そして(1)戦争以外のあらゆる手段によって遂行される擬似戦争的な敵対状況、(2)軍事的思考および戦争形態に対する外交の従属、(3)熾烈なプロパガンダ戦による敵対者の正統性の否定、(4)世界規模に浸透した国際政治構造の二極化、(5)激しい軍事競争、(6)国内の反体制派の抑圧、を特徴とする冷戦は、いわゆる勢力均衡が作用する国際関係とは異なり、むしろ17世紀にヨーロッパ国家体系が進展した以前の宗教戦争に特徴的な絶対的な敵対性と憎悪、救世主主義への回帰といえる特異な時代であった。田中孝彦の表現を借りれば、ヨーロッパが培ってきた古典外交を批判し、新外交を掲げ、20世紀国際政治に参入してきたアメリカが冷戦の主役となったことは、「歴史の転倒」をもたらしたのである(「冷戦秩序と歴史の転倒――古いアメリカと新しいヨーロッパ」田中・青木編『<戦争>のあとに』所収)。

すくなくとも米ソ間で冷戦を熱戦化させず、冷戦たらしめたのは、核兵器という物質的な要因だけでなく、アメリカ(史)に特有の戦争/平和観ないし自由/隷属観に求められる。それゆえにステファンソンは冷戦をアメリカの「イデオロギー・プロジェクト」と形容するのである。冷戦の性格や論理の原型は、フランクリン・D・ルーズヴェルト政権期に形成され、戦争終結の方式として提示された無条件降伏概念に集約的に現れている。無条件降伏は、その起源が南北戦争にあることから明らかなように、従来の国家間戦争とは異なる戦争観にもとづく降伏の方式であった。無条件降伏を国際社会に適用するとき、侵略者や独裁者との和平は一時的な休戦にすぎず、彼らが排除されるまで戦争状態は継続する。また侵略者に対する完全な勝利と普遍的権利の獲得という目的を達成するために、戦争に対する制約は取り払われ、限りなく正戦論に近づいていく。第二次大戦後、このようなアメリカの世界観が対ソ政策に投影されていく。戦後秩序に対する米ソの構想の違いが明らかになるにつれて、ソ連を友人ではなく、絶対的な敵とみなす認識上の変化が生じた。自由と隷属の二項対立の図式は、自由と全体主義のそれにすんなりと転位し、ソ連との「交渉は適切な力関係が達成され、ソ連が受容可能な領域に引き込まれるまで延期される」という一種の「無外交」が基軸となった。その根底にあるのは、異質な他者の正統性を承認せず、国際社会から排除される敵として認識する外交拒絶主義(diplomatic rejectionism)の論理である。またそれは第二次大戦から得られた教訓、すなわち独裁者に対して譲歩ではなく明白な力で臨むこと、そして孤立主義から脱却し、世界において主導的役割を担うべきだという2つの教訓に起因するものでもあった。

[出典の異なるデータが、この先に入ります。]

Pathway: One carbon pool by folate - Microbacterium esteraromaticum
KEGG pathway mest00670
Organism: Microbacterium esteraromaticum (Prokaryotes > Bacteria > Actinomycetota > Microbacterium)
Class: Metabolism > Metabolism of cofactors and vitamins

C1-unit interconversion, prokaryotes (module M00140, partly present)
1. Tetrahydrofolate <=> 5,10-Methylenetetrahydrofolate. 5,10-Methylenetetrahydrofolate + Glycine + H2O <=> Tetrahydrofolate + L-Serine (R00945, EC 2.1.2.1). Catalysed by glycine hydroxymethyltransferase: PTQ19_03935.
2. 5,10-Methylenetetrahydrofolate <=> 5,10-Methenyltetrahydrofolate. 5,10-Methylenetetrahydrofolate + NADP+ <=> 5,10-Methenyltetrahydrofolate + NADPH (R01220, EC 1.5.1.5). Catalysed by methylenetetrahydrofolate dehydrogenase (NADP+) / methenyltetrahydrofolate cyclohydrolase: PTQ19_03940.
3. 5,10-Methenyltetrahydrofolate <=> 10-Formyltetrahydrofolate. 5,10-Methenyltetrahydrofolate + H2O <=> 10-Formyltetrahydrofolate + H+ (R01655, EC 3.5.4.9). Catalysed by methylenetetrahydrofolate dehydrogenase (NADP+) / methenyltetrahydrofolate cyclohydrolase: PTQ19_03940.
4. 10-Formyltetrahydrofolate <=> Tetrahydrofolate. Reaction R00943. No gene of this genome is placed on this step.

Further reactions
* Betaine aldehyde => Betaine. Betaine aldehyde + NAD+ + H2O <=> Betaine + NADH + 2 H+ (R02565, EC 1.2.1.8). Catalysed by betaine-aldehyde dehydrogenase: PTQ19_13490.
* Betaine aldehyde => Betaine. Betaine aldehyde + NADP+ + H2O <=> Betaine + NADPH + 2 H+ (R02566, EC 1.2.1.8). Catalysed by betaine-aldehyde dehydrogenase: PTQ19_13490.
* L-Methionine => S-Adenosyl-L-methionine. Orthophosphate + Diphosphate + S-Adenosyl-L-methionine <=> ATP + L-Methionine + H2O (R00177, EC 2.5.1.6). Catalysed by S-adenosylmethionine synthetase: metK (PTQ19_07720).
* Tetrahydrofolate <=> 5,10-Methylenetetrahydrofolate. [Protein]-S8-aminomethyldihydrolipoyllysine + Tetrahydrofolate <=> Dihydrolipoylprotein + 5,10-Methylenetetrahydrofolate + Ammonia (R04125, EC 2.1.2.10). Catalysed by glycine cleavage system T protein (aminomethyltransferase): gcvT (PTQ19_04685).
* 5,10-Methylenetetrahydrofolate <=> Dihydrofolate. dUMP + 5,10-Methylenetetrahydrofolate <=> Dihydrofolate + dTMP (R02101, EC 2.1.1.45). Catalysed by thymidylate synthase: PTQ19_06025.
* Dihydrofolate <=> Tetrahydrofolate. Tetrahydrofolate + NAD+ <=> Dihydrofolate + NADH + H+ (R00936, EC 1.5.1.3). Catalysed by dihydrofolate reductase: PTQ19_06030.
* Dihydrofolate <=> Tetrahydrofolate. Tetrahydrofolate + NADP+ <=> Dihydrofolate + NADPH + H+ (R00939, EC 1.5.1.3). Catalysed by dihydrofolate reductase: PTQ19_06030.
* 5,10-Methenyltetrahydrofolate => Folinic acid. Folinic acid <=> 5,10-Methenyltetrahydrofolate + H2O (R02300, EC 2.1.2.10). Catalysed by glycine cleavage system T protein (aminomethyltransferase): gcvT.
* Folinic acid => 5,10-Methenyltetrahydrofolate. ATP + Folinic acid + H+ <=> ADP + Orthophosphate + 5,10-Methenyltetrahydrofolate (R02301, EC 6.3.3.2). Catalysed by 5-formyltetrahydrofolate cyclo-ligase: PTQ19_11315.
* 5,10-Methenyltetrahydrofolate => Tetrahydrofolate. 5'-Phosphoribosylglycinamide + 5,10-Methenyltetrahydrofolate + H2O <=> 5'-Phosphoribosyl-N-formylglycinamide + Tetrahydrofolate (R04326, EC 2.1.2.2). Catalysed by phosphoribosylglycinamide formyltransferase 1: purN (PTQ19_03725).
* 10-Formyltetrahydrofolate => Tetrahydrofolate. 10-Formyltetrahydrofolate + H2O <=> Formate + Tetrahydrofolate (R00944, EC 3.5.1.10). Catalysed by formyltetrahydrofolate deformylase: purU (PTQ19_12915).
* 10-Formyltetrahydrofolate <=> Tetrahydrofolate. 10-Formyltetrahydrofolate + 5'-Phosphoribosylglycinamide <=> Tetrahydrofolate + 5'-Phosphoribosyl-N-formylglycinamide (R04325, EC 2.1.2.2). Catalysed by phosphoribosylglycinamide formyltransferase 1: purN.
* 10-Formyltetrahydrofolate <=> Tetrahydrofolate. 10-Formyltetrahydrofolate + 1-(5'-Phosphoribosyl)-5-amino-4-imidazolecarboxamide <=> Tetrahydrofolate + 1-(5'-Phosphoribosyl)-5-formamido-4-imidazolecarboxamide (R04560, EC 2.1.2.3). Catalysed by phosphoribosylaminoimidazolecarboxamide formyltransferase / IMP cyclohydrolase: purH (PTQ19_03730).
* Folate => Tetrahydrofolate. Tetrahydrofolate + 2 NAD+ <=> Folate + 2 NADH + 2 H+ (R00937, EC 1.5.1.3). Catalysed by dihydrofolate reductase: PTQ19_06030.
* Folate => Tetrahydrofolate. Tetrahydrofolate + 2 NADP+ <=> Folate + 2 NADPH + 2 H+ (R00940, EC 1.5.1.3). Catalysed by dihydrofolate reductase: PTQ19_06030.
* Folate <=> Dihydrofolate. Dihydrofolate + NAD+ <=> Folate + NADH + H+ (R02235, EC 1.5.1.3). Catalysed by dihydrofolate reductase: PTQ19_06030.
* Folate <=> Dihydrofolate. Dihydrofolate + NADP+ <=> Folate + NADPH + H+ (R02236, EC 1.5.1.3). Catalysed by dihydrofolate reductase: PTQ19_06030.

Other genes on the map
* gcvP (PTQ19_04695): aminomethyl-transferring glycine dehydrogenase [K00281; EC 1.4.4.2]
* lpdA (PTQ19_08205): dihydrolipoyl dehydrogenase [K00382; EC 1.8.1.4]
* lpdA (PTQ19_09555): dihydrolipoyl dehydrogenase [K00382; EC 1.8.1.4]
* gcvH (PTQ19_04690): glycine cleavage system protein GcvH [K02437]

Modules complete in this genome
* Glycine cleavage system (M00621)
EMBL GEMs Roseivivax jejudonensis CECT 8625: Glutamate metabolism
Organism: Roseivivax jejudonensis CECT 8625
4 reactions and 8 genes.
The model file names no subsystems; reactions are grouped by the subsystem or pathway that their identifiers have in BiGG, VMH, KEGG or MetaCyc.

reaction | equation | compartment | EC | gene rule | PMID
GLNS: Glutamine synthetase | ATP + L-Glutamate + Ammonium => ADP + L-Glutamine + H+ + Phosphate | cytosol | 6.3.1.2 | WP_085791100.1 or WP_085793183.1 | -
GLUSy: Glutamate synthase (NADPH) | 2-Oxoglutarate + L-Glutamine + H+ + NADPH => 2 L-Glutamate + NADP+ | cytosol | 1.4.1.13 | (WP_085789826.1 and WP_085789990.1) or (WP_085793224.1 and WP_085793225.1) | -
GLUDxi: Glutamate dehydrogenase  NAD | L-Glutamate + H2O + NAD+ => 2-Oxoglutarate + H+ + NADH + Ammonium | cytosol | 1.4.1.4 | WP_085790975.1 or WP_085793628.1 | -
GLUDy: Glutamate dehydrogenase (NADP) | L-Glutamate + H2O + NADP+ <=> 2-Oxoglutarate + H+ + NADPH + Ammonium | cytosol | 1.4.1.4 | WP_085790975.1 or WP_085793628.1 | -

Genes: WP_085791100.1, WP_085793183.1, WP_085790975.1, WP_085793628.1, WP_085789826.1, WP_085789990.1, WP_085793224.1, WP_085793225.1
One subsystem of ccrgem Chondrus 1.3, a genome-scale metabolic model of Chondrus crispus: 3 reactions and 13 genes.

reaction | equation | compartment | EC | gene rule | PMID
CDP-diacylglycerol---inositol 3-phosphatidyltransferase | myo-inositol + a CDP-diacylglycerol -> H+ + an L-1-phosphatidyl-inositol + CMP | cytosol | - | (CHC_T00008593001_1) or (CHC_T00008593001) | -
1-phosphatidylinositol 4-kinase | an L-1-phosphatidyl-inositol + ATP -> H+ + a 1-phosphatidyl-1D-myo-inositol 4-phosphate + ADP | cytosol | - | (CHC_T00000531001_1) or (CHC_T00004060001_1) | -
1-phosphatidylinositol-4-phosphate 5-kinase | ATP + a 1-phosphatidyl-1D-myo-inositol 4-phosphate -> a 1-phosphatidyl-1D-myo-inositol 4,5-bisphosphate + H+ + ADP | cytosol | - | (CHC_T00002812001_1) or (CHC_T00007622001_1) or (CHC_T00001659001_1) or (CHC_T00005927001_1) or (CHC_T00003824001_1) or (CHC_T00006799001_1) or (CHC_T00003679001_1) or (CHC_T00005762001_1) or (CHC_T00007860001_1) | -

Subsystem: 3-phosphoinositide biosynthesis
A KEGG organism pathway
Organism: Burkholderia anthina (Prokaryotes > Bacteria > Betaproteobacteria > Burkholderia)
Only part of this genome's gene assignments is listed here.

[Reactions]
3-Oxo-OPC8-CoA => OPC6-CoA. OPC6-CoA + Acetyl-CoA <=> CoA + 3-Oxo-OPC8-CoA (R07891, EC 2.3.1.16). Catalysed by acetyl-CoA acyltransferase: JFN94_13945.
3-Oxo-OPC6-CoA => OPC4-CoA. OPC4-CoA + Acetyl-CoA <=> CoA + 3-Oxo-OPC6-CoA (R07895, EC 2.3.1.16). Catalysed by acetyl-CoA acyltransferase: JFN94_13945.
3-Oxo-OPC4-CoA => (+)-7-Isojasmonic acid CoA. (+)-7-Isojasmonic acid CoA + Acetyl-CoA <=> CoA + 3-Oxo-OPC4-CoA (R07899, EC 2.3.1.16). Catalysed by acetyl-CoA acyltransferase: JFN94_13945.

Name of this pathway: alpha-Linolenic acid metabolism - Burkholderia anthina
KEGG pathway bann00592
Class: Metabolism > Lipid metabolism
Organism: Lupinus albus
Source: MapMan bin assignment (PLAZA 5.0)

Genes assigned to this bin (2):
- Lalb_Chr07g0188671
- Lalb_Chr16g0390711

MapMan bin: Lipid metabolism > fatty acid biosynthesis > plastidial fatty acid synthase (ptFAS) system > ketoacyl-ACP synthase (ptKAS) activities > ketoacyl-ACP synthase I
Identifier: 5.1.4.2.1
Parent terms: is a Lipid metabolism > fatty acid biosynthesis > plastidial fatty acid synthase (ptFAS) system > ketoacyl-ACP synthase (ptKAS) activities
Organism: Homo sapiens
Evidence: text mining, prediction, high-throughput screens or automatic expansion of pathway diagrams; not curated as such by hand

Text-mined or predicted regulation:
Signalling regulators without a cited paper, each acts on [this gene product]: EPOR, IFNAR1, IFNGR1, IL10RA, IL2RB, IL6ST, STAT1 [Li2012]
Transcription factors without a cited paper, each regulates transcription of [this gene product]: CTCF, E2F1, E2F4, EGR1, FOXA1, GATA3, MITF, PRDM14, TFAP2C, ZNF263 [PAZAR, DoRothEA confidence D]; ETS1, STAT1 [ARACNe-GTEx, PAZAR, DoRothEA confidence D]

Target: SOAT1
Identifier: P35610
Protein name: Sterol O-acyltransferase 1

アメリカの歴史や世界観に起因する外交拒絶主義、あるいはアメリカ的戦争様式(American way of war/conflict)に着目して、冷戦が特殊アメリカ的な敵対関係であったことを明らかにした点にステファンソンの議論の意義がある。それは、ヨーロッパ国際政治の文法とは異なるアメリカ特有の外交文化を視野に入れる重要性に注意を促し、「長い21世紀」に入って超領域的な権力主体として世界政治の動向に影響力を与え続けているアメリカの将来を理解するうえで一つの鍵を提供してくれる。

最後に訳について。キッシンジャーの略歴を述べた箇所で「ナポレオン戦争後の議会制度についての研究で博士号を取得し」(146頁)とあるが、「議会制度」は明らかな誤訳だろう。原書を確認していないので原語は不明だが「会議外交」を意味する用語(the Conference System?)だと思われるが、曲がりなりにも外交史の研究者がこのような基礎知識レベルの誤訳を犯すのはいただけない。また本書の初版刊行が1996年とされているが(251頁)、これは1988年の誤りである。さらに「日本語文献案内」で吉川元の読みを「よしかわ」とみなされリストアップされているのも初歩的なミスの類である。